The reaction was in relation to the bid to ensure compliance and minimise revenue loss on the implementation of the VAT Refund Administration scheme popularly known as Sekulula VAT Easy, where SRA in collaboration with its South African counterpart SARS, announced that they had tightened the screws by application of the law as required.

As a result, there has been a challenge in that SARS refused to honour payment of some of the claims, which were submitted by the SRA for goods, imported into the country by personal and commercial users.  The president said they had engaged SRA on the negative effects that had accrued as a result of the recent changes. He said the authority had been very supportive in addressing their grievances.


“Trucks now wait for long hours at the border if not days,” said le Roux as he narrated the gravity of the recent changes.  He said going forward; they would engage SRA and the Ministry of Finance to engage South Africa to apply the law in a manner that would have a minimal impact on local businesses especially during the festive season.
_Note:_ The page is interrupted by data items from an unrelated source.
EMBL GEMs Methylomarinum vadi IT 4: Histidine metabolism
Organism: Methylomarinum vadi IT 4
12 reactions and 16 genes.
The model file names no subsystems; reactions are grouped by the subsystem or pathway that their identifiers have in BiGG, VMH, KEGG or MetaCyc.

1. Phosphoribosylpyrophosphate synthetase, EC 2.7.6.1
   ATP + Alpha-D-Ribose 5-phosphate <-> AMP + H+ + 5-Phospho-alpha-D-ribose 1-diphosphate  (cytosol)
   Genes: WP_031434814.1 or WP_031435671.1

2. ATP phosphoribosyltransferase, EC 2.4.2.17
   ATP + 5-Phospho-alpha-D-ribose 1-diphosphate -> Diphosphate + 1-(5-Phosphoribosyl)-ATP  (cytosol)
   Genes: WP_031433953.1

3. Phosphoribosyl-ATP pyrophosphatase, EC 3.6.1.31
   H2O + 1-(5-Phosphoribosyl)-ATP -> H+ + Diphosphate + 1-(5-Phosphoribosyl)-AMP  (cytosol)
   Genes: WP_031434508.1 or WP_036300950.1

4. Phosphoribosyl-AMP cyclohydrolase, EC 3.5.4.19
   H2O + 1-(5-Phosphoribosyl)-AMP -> 1-(5-Phosphoribosyl)-5-[(5-phosphoribosylamino)methylideneamino]imidazole-4-carboxamide  (cytosol)
   Genes: WP_031434289.1 or WP_036300950.1

5. 1-(5-phosphoribosyl)-5-[(5-phosphoribosylamino)methylideneamino)imidazole-4-carboxamide isomerase, EC 5.3.1.16
   1-(5-Phosphoribosyl)-5-[(5-phosphoribosylamino)methylideneamino]imidazole-4-carboxamide <-> 5-[(5-phospho-1-deoxyribulos-1-ylamino)methylideneamino]-1-(5-phosphoribosyl)imidazole-4-carboxamide  (cytosol)
   Genes: WP_031434291.1 or WP_031435644.1

6. Imidazole-glycerol-3-phosphate synthase, EC 4.1.3.-
   L-Glutamine + 5-[(5-phospho-1-deoxyribulos-1-ylamino)methylideneamino]-1-(5-phosphoribosyl)imidazole-4-carboxamide -> 5-Amino-1-(5-Phospho-D-ribosyl)imidazole-4-carboxamide + D-erythro-1-(Imidazol-4-yl)glycerol 3-phosphate + L-Glutamate + H+  (cytosol)
   Genes: WP_031434290.1 and WP_031434292.1

7. Imidazoleglycerol-phosphate dehydratase, EC 4.2.1.19
   D-erythro-1-(Imidazol-4-yl)glycerol 3-phosphate -> H2O + 3-(Imidazol-4-yl)-2-oxopropyl phosphate  (cytosol)
   Genes: WP_031434293.1

8. Histidinol-phosphate transaminase, EC 2.6.1.9
   L-Glutamate + 3-(Imidazol-4-yl)-2-oxopropyl phosphate -> 2-Oxoglutarate + L-Histidinol phosphate  (cytosol)
   Genes: WP_031433955.1

9. Histidinol-phosphatase, EC 3.1.3.15
   H2O + L-Histidinol phosphate -> L-Histidinol + Phosphate  (cytosol)
   Genes: WP_031433090.1 or WP_031433832.1

10. Histidinol dehydrogenase, EC 1.1.1.23
   H2O + L-Histidinol + 2 NAD+ -> 3 H+ + L-Histidine + 2 NADH  (cytosol)
   Genes: WP_031433954.1

11. Histidase r, EC 4.3.1.3
   L-Histidine -> Ammonium + Urocanate  (cytosol)
   Genes: WP_051906588.1

12. Urocanase, EC 4.2.1.49
   H2O + Urocanate -> 4-Imidazolone-5-propanoate  (cytosol)
# Glycosaminoglycan biosynthesis - keratan sulfate - Calonectris borealis (Cory's shearwater)
KEGG pathway cbor00533
Organism: Calonectris borealis (Cory's shearwater) (Eukaryotes > Animals > Birds > other Neoaves)
Only part of this genome's gene assignments is listed here.
Class: Metabolism > Glycan biosynthesis and metabolism

Keratan sulfate (KS) is a glycosaminoglycan with the basic disaccharide unit of N-acetyllactosamine, Gal(b1-4)GlcNAc(b1-3), with sulfate esters at C-6 of GlcNAc and Gal residues. There are two types of KS distinguished by the protein linkage: type I for N-linked via the N-glycan core structure and type II for O-linked via the O-glycan core 2 structure.

## Genes
  FUT8 (142083117): (RefSeq) alpha-(1,6)-fucosyltransferase [K00717; EC 2.4.1.68]
  B3GNT2 (142081063): (RefSeq) N-acetyllactosaminide beta-1,3-N-acetylglucosaminyltransferase 2 [K00741; EC 2.4.1.149]
  ST3GAL1 (142078513): (RefSeq) CMP-N-acetylneuraminate-beta-galactosamide- alpha-2,3-sialyltransferase 1 [K00780; EC 2.4.3.2, 2.4.3.4]
  ST3GAL3 (142084869): (RefSeq) CMP-N-acetylneuraminate-beta-1,4-galactoside alpha-2,3-sialyltransferase isoform X1 [K00781; EC 2.4.3.6]
  CHST1 (142083293): (RefSeq) carbohydrate sulfotransferase 1 [K01022; EC 2.8.2.21]
  ST3GAL2 (142087135): (RefSeq) CMP-N-acetylneuraminate-beta-galactosamide- alpha-2,3-sialyltransferase 2 [K03368; EC 2.4.3.2, 2.4.3.4]
  CHST2 (142085864): carbohydrate 6-sulfotransferase 2 [K04745; EC 2.8.2.-]
  CHST4 (142087039): carbohydrate 6-sulfotransferase 4 [K04746; EC 2.8.2.-]
  B4GALT1 (142075610): (RefSeq) beta-1,4-galactosyltransferase 1 isoform X1 [K07966; EC 2.4.1.22, 2.4.1.90, 2.4.1.38, 2.4.1.-]
  B4GALT2 (142084863): (RefSeq) beta-1,4-galactosyltransferase 2 [K07967; EC 2.4.1.22, 2.4.1.90, 2.4.1.38, 2.4.1.-]
  142089822: beta-1,4-galactosyltransferase 3-like isoform X1 [K07968; EC 2.4.1.90, 2.4.1.38, 2.4.1.-]
  B4GALT3 (142094199): (RefSeq) beta-1,4-galactosyltransferase 3 [K07968; EC 2.4.1.90, 2.4.1.38, 2.4.1.-]
  B4GALT4 (142089814): (RefSeq) beta-1,4-galactosyltransferase 4 [K07969; EC 2.4.1.90, 2.4.1.275, 2.4.1.-]
  B3GNT7 (142085359): beta-1,3-N-acetylglucosaminyltransferase 7 [K09664; EC 2.4.1.-]
  142087457: carbohydrate 6-sulfotransferase 6 [K09671; EC 2.8.2.-]
- H2O + Phosphatidylglycerophosphate (dioctadec-11-enoyl, n-C18:1) => Phosphatidylglycerol (dioctadec-11-enoyl, n-C18:1) + Phosphate in the cytosol. Phosphatidylglycerol phosphate phosphatase (n-C18:1) (EC 3.1.3.27), encoded by WP_009804871.1.
- CDP-1,2-dioctadec-11-enoylglycerol + L-Serine => CMP + H+ + Phosphatidylserine (dioctadec-11-enoyl, n-C18:1) in the cytosol. Phosphatidylserine syntase (n-C18:1) (EC 2.7.8.8), no gene assigned.
- H+ + Phosphatidylserine (dioctadec-11-enoyl, n-C18:1) => CO2 + Phosphatidylethanolamine (dioctadec-11-enoyl, n-C18:1) in the cytosol. Phosphatidylserine decarboxylase (n-C18:1) (EC 4.1.1.65), no gene assigned.
- H2O + Octadecanoyl-phosphate (n-C18:1) => 2 H+ + Octadecenoate (n-C18:1) + Phosphate in the cytosol. Acylphosphatase (C18:1), encoded by WP_009806121.1.
- Sn-Glycero-3-phosphocholine + H2O => Choline + Glycerol 3-phosphate + H+ in the cytosol. Glycerophosphodiester phosphodiesterase (Glycerophosphocholine) (EC 3.1.4.46), encoded by WP_009806366.1.
- Glycerol 3-phosphate + NAD+ <=> Dihydroxyacetone phosphate + H+ + NADH in the cytosol. Glycerol-3-phosphate dehydrogenase (NAD) (EC 1.1.1.94), encoded by WP_009806763.1.
- Dihydroxyacetone phosphate + H+ + NADPH => Glycerol 3-phosphate + NADP+ in the cytosol. Glycerol-3-phosphate dehydrogenase (NADP) (EC 1.1.1.94), encoded by WP_009806763.1.
- Glycerophosphoglycerol + H2O => Glycerol + Glycerol 3-phosphate + H+ in the cytosol. Glycerophosphodiester phosphodiesterase (Glycerophosphoglycerol) (EC 3.1.4.46), no gene assigned.
- 2-Acyl-sn-glycero-3-phosphoethanolamine (n-C16:0) + H2O => Sn-Glycero-3-phosphoethanolamine + H+ + Hexadecanoate (n-C16:0) in the cytosol. Lysophospholipase L2 (2-acylglycerophosphoethanolamine, n-C16:0) (EC 3.1.1.5), encoded by WP_009804674.1 or WP_009805407.1.
- Sn-Glycero-3-phosphoethanolamine + H2O => Ethanolamine + Glycerol 3-phosphate + H+ in the cytosol. Glycerophosphodiester phosphodiesterase (Glycerophosphoethanolamine) (EC 3.1.4.46), encoded by WP_009806366.1.
- 2-Acyl-sn-glycero-3-phosphoethanolamine (n-C18:0) + H2O => Sn-Glycero-3-phosphoethanolamine + H+ + Octadecanoate (n-C18:0) in the cytosol. Lysophospholipase L2 (2-acylglycerophosphoethanolamine, n-C18:0) (EC 3.1.1.5), encoded by WP_009804674.1 or WP_009805407.1.
- H2O + Phosphatidylglycerophosphate (didodecanoyl, n-C12:0) => Phosphatidylglycerol (didodecanoyl, n-C12:0) + Phosphate in the periplasm. Phosphatidylglycerol phosphate phosphatase (periplasm, n-C14:0) (EC 3.1.3.27), encoded by WP_009804871.1.
- H2O + Phosphatidylglycerol (didodecanoyl, n-C12:0) => 1-Acyl-sn-glycero-3-phosphoglycerol (n-C12:0) + Dodecanoate (n-C12:0) + H+ in the periplasm. Phospholipase A2 (phosphatidylglycerol, n-C12:0) (periplasm), no gene assigned.
- 1-Acyl-sn-glycero-3-phosphoglycerol (n-C12:0) + H2O => Dodecanoate (n-C12:0) + Glycerophosphoglycerol + H+ in the periplasm. Lysophospholipase L1 (2-acylglycerophosphoglycerol, n-C12:0) (periplasm), encoded by WP_050759259.1.
- H2O + Phosphatidylglycerophosphate (ditetradecanoyl, n-C14:0) => Phosphatidylglycerol (ditetradecanoyl, n-C14:0) + Phosphate in the periplasm. Phosphatidylglycerol phosphate phosphatase (periplasm, n-C14:0), no gene assigned.
- H2O + Phosphatidylglycerol (ditetradecanoyl, n-C14:0) => 1-Acyl-sn-glycero-3-phosphoglycerol (n-C14:0) + H+ + Tetradecanoate (n-C14:0) in the periplasm. Phospholipase A2 (phosphatidylglycerol, n-C14:0) (periplasm), no gene assigned.
- 1-Acyl-sn-glycero-3-phosphoglycerol (n-C14:0) + H2O => Glycerophosphoglycerol + H+ + Tetradecanoate (n-C14:0) in the periplasm. Lysophospholipase L1 (2-acylglycerophosphoglycerol, n-C14:0) (periplasm), encoded by WP_050759259.1.
- H2O + Phosphatidylglycerophosphate (ditetradec-7-enoyl, n-C14:1) => Phosphatidylglycerol (ditetradec-7-enoyl, n-C14:1) + Phosphate in the periplasm. Phosphatidylglycerol phosphate phosphatase (periplasm, n-C14:1), no gene assigned.
- H2O + Phosphatidylglycerol (ditetradec-7-enoyl, n-C14:1) => 2-Acyl-sn-glycero-3-phosphoglycerol (n-C14:1) + H+ + Tetradecenoate (n-C14:1) in the periplasm. Phospholipase A1 (phosphatidylglycerol, n-C14:1) (periplasm), no gene assigned.
- H2O + Phosphatidylglycerol (ditetradec-7-enoyl, n-C14:1) => 1-Acyl-sn-glycero-3-phosphoglycerol (n-C14:1) + H+ + Tetradecenoate (n-C14:1) in the periplasm. Phospholipase A2 (phosphatidylglycerol, n-C14:1) (periplasm), no gene assigned.
- 1-Acyl-sn-glycero-3-phosphoglycerol (n-C14:1) + H2O => Glycerophosphoglycerol + H+ + Tetradecenoate (n-C14:1) in the periplasm. Lysophospholipase L1 (2-acylglycerophosphoglycerol, n-C14:1) (periplasm), encoded by WP_050759259.1.
- H2O + Phosphatidylglycerophosphate (dihexadecanoyl, n-C16:0) => Phosphatidylglycerol (dihexadecanoyl, n-C16:0) + Phosphate in the periplasm. Phosphatidylglycerol phosphate phosphatase (periplasm, n-C16:0) (EC 3.1.3.27), encoded by WP_009804871.1.
- H2O + Phosphatidylglycerol (dihexadecanoyl, n-C16:0) => 1-Acyl-sn-glycero-3-phosphoglycerol (n-C16:0) + H+ + Hexadecanoate (n-C16:0) in the periplasm. Phospholipase A2 (phosphatidylglycerol, n-C16:0) (periplasm), no gene assigned.
- 1-Acyl-sn-glycero-3-phosphoglycerol (n-C16:0) + H2O => Glycerophosphoglycerol + H+ + Hexadecanoate (n-C16:0) in the periplasm. Lysophospholipase L1 (2-acylglycerophosphoglycerol, n-C16:0) (periplasm), encoded by WP_050759259.1.
- H2O + Phosphatidylglycerophosphate (dihexadec-9-enoyl, n-C16:1) => Phosphatidylglycerol (dihexadec-9-enoyl, n-C16:1) + Phosphate in the periplasm. Phosphatidylglycerol phosphate phosphatase (periplasm, n-C16:1) (EC 3.1.3.27), encoded by WP_009804871.1.
- H2O + Phosphatidylglycerol (dihexadec-9-enoyl, n-C16:1) => 1-Acyl-sn-glycero-3-phosphoglycerol (n-C16:1) + H+ + Hexadecenoate (n-C16:1) in the periplasm. Phospholipase A2 (phosphatidylglycerol, n-C16:1) (periplasm), no gene assigned.
- 1-Acyl-sn-glycero-3-phosphoglycerol (n-C16:1) + H2O => Glycerophosphoglycerol + H+ + Hexadecenoate (n-C16:1) in the periplasm. Lysophospholipase L1 (2-acylglycerophosphoglycerol, n-C16:1) (periplasm), encoded by WP_050759259.1.
- H2O + Phosphatidylglycerophosphate (dioctadecanoyl, n-C18:0) => Phosphatidylglycerol (dioctadecanoyl, n-C18:0) + Phosphate in the periplasm. Phosphatidylglycerol phosphate phosphatase (periplasm, n-C18:0) (EC 3.1.3.27), encoded by WP_009804871.1.
- H2O + Phosphatidylglycerol (dioctadecanoyl, n-C18:0) => 1-Acyl-sn-glycero-3-phosphoglycerol (n-C18:0) + H+ + Octadecanoate (n-C18:0) in the periplasm. Phospholipase A2 (phosphatidylglycerol, n-C18:0) (periplasm), no gene assigned.
- 1-Acyl-sn-glycero-3-phosphoglycerol (n-C18:0) + H2O => Glycerophosphoglycerol + H+ + Octadecanoate (n-C18:0) in the periplasm. Lysophospholipase L1 (2-acylglycerophosphoglycerol, n-C18:0) (periplasm), encoded by WP_050759259.1.
- H2O + Phosphatidylglycerophosphate (dioctadec-11-enoyl, n-C18:1) => Phosphatidylglycerol (dioctadec-11-enoyl, n-C18:1) + Phosphate in the periplasm. Phosphatidylglycerol phosphate phosphatase (periplasm, n-C18:1) (EC 3.1.3.27), encoded by WP_009804871.1.
- H2O + Phosphatidylglycerol (dioctadec-11-enoyl, n-C18:1) => 1-Acyl-sn-glycero-3-phosphoglycerol (n-C18:1) + H+ + Octadecenoate (n-C18:1) in the periplasm. Phospholipase A2 (phosphatidylglycerol, n-C18:1) (periplasm), no gene assigned.
- 1-Acyl-sn-glycero-3-phosphoglycerol (n-C18:1) + H2O => Glycerophosphoglycerol + H+ + Octadecenoate (n-C18:1) in the periplasm. Lysophospholipase L1 (2-acylglycerophosphoglycerol, n-C18:1) (periplasm), encoded by WP_050759259.1.
- H2O + Phosphatidylethanolamine (didodecanoyl, n-C12:0) => 2-Acyl-sn-glycero-3-phosphoethanolamine (n-C12:0) + Dodecanoate (n-C12:0) + H+ in the periplasm. Phospholipase A1 (phosphatidylethanolamine, n-C12:0) (periplasm), no gene assigned.
- H2O + Phosphatidylethanolamine (ditetradecanoyl, n-C14:0) => 2-Acyl-sn-glycero-3-phosphoethanolamine (n-C14:0) + H+ + Tetradecanoate (n-C14:0) in the periplasm. Phospholipase A1 (phosphatidylethanolamine, n-C14:0) (periplasm), no gene assigned.
- H2O + Phosphatidylethanolamine (ditetradec-7-enoyl, n-C14:1) => 2-Acyl-sn-glycero-3-phosphoethanolamine (n-C14:1) + H+ + Tetradecenoate (n-C14:1) in the periplasm. Phospholipase A1 (phosphatidylethanolamine, n-C14:1) (periplasm), no gene assigned.
- H2O + Phosphatidylethanolamine (dihexadecanoyl, n-C16:0) => 2-Acyl-sn-glycero-3-phosphoethanolamine (n-C16:0) + H+ + Hexadecanoate (n-C16:0) in the periplasm. Phospholipase A1 (phosphatidylethanolamine, n-C16:0) (periplasm) (EC 3.1.1.32), no gene assigned.
- H2O + Phosphatidylethanolamine (dihexadec-9enoyl, n-C16:1) => 2-Acyl-sn-glycero-3-phosphoethanolamine (n-C16:1) + H+ + Hexadecenoate (n-C16:1) in the periplasm. Phospholipase A1 (phosphatidylethanolamine, n-C16:1) (periplasm), no gene assigned.
- H2O + Phosphatidylethanolamine (dioctadecanoyl, n-C18:0) => 2-Acyl-sn-glycero-3-phosphoethanolamine (n-C18:0) + H+ + Octadecanoate (n-C18:0) in the periplasm. Phospholipase A1 (phosphatidylethanolamine, n-C18:0) (periplasm) (EC 3.1.1.32), no gene assigned.
- H2O + 1,2-didodecanoyl-sn-glycerol 3-phosphate => 1-dodecanoyl-sn-glycerol 3-phosphate + Dodecanoate (n-C12:0) + H+ in the periplasm. Phospholipase A2 (phosphatidate, n-C12:0) (periplasm) (EC 3.1.1.4), no gene assigned.
- 1-dodecanoyl-sn-glycerol 3-phosphate + H2O => Dodecanoate (n-C12:0) + Glycerol 3-phosphate + H+ in the periplasm. Lysophospholipase L1 (2-acylglycerophosphotidate, n-C12:0) (periplasm) (EC 3.1.1.5), encoded by WP_050759259.1.
- H2O + 1,2-ditetradecanoyl-sn-glycerol 3-phosphate => 1-tetradecanoyl-sn-glycerol 3-phosphate + H+ + Tetradecanoate (n-C14:0) in the periplasm. Phospholipase A2 (phosphatidate, n-C14:0) (periplasm) (EC 3.1.1.4), no gene assigned.
- 1-tetradecanoyl-sn-glycerol 3-phosphate + H2O => Glycerol 3-phosphate + H+ + Tetradecanoate (n-C14:0) in the periplasm. Lysophospholipase L1 (2-acylglycerophosphotidate, n-C14:0) (periplasm) (EC 3.1.1.5), encoded by WP_050759259.1.
- H2O + 1,2-ditetradec-7-enoyl-sn-glycerol 3-phosphate => 1-tetradec-7-enoyl-sn-glycerol 3-phosphate + H+ + Tetradecenoate (n-C14:1) in the periplasm. Phospholipase A2 (phosphatidate, n-C14:1) (periplasm) (EC 3.1.1.4), no gene assigned.
- 1-tetradec-7-enoyl-sn-glycerol 3-phosphate + H2O => Glycerol 3-phosphate + H+ + Tetradecenoate (n-C14:1) in the periplasm. Lysophospholipase L1 (2-acylglycerophosphotidate, n-C14:1) (periplasm) (EC 3.1.1.5), encoded by WP_050759259.1.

“The changes have an impact on businesses from all aspects. Small and Medium businesses will also be badly hit by the new regulations,” le Roux pointed out.  Federation of Swaziland Business Community (FESBC) President Tum Du Pont shared similar sentiments. He said it was unfortunate that they had not been extensively consulted prior to full implementation of the regulations.
“We plead for leniency as this will have serious repercussions on Swazi businesses,” said Du Pont.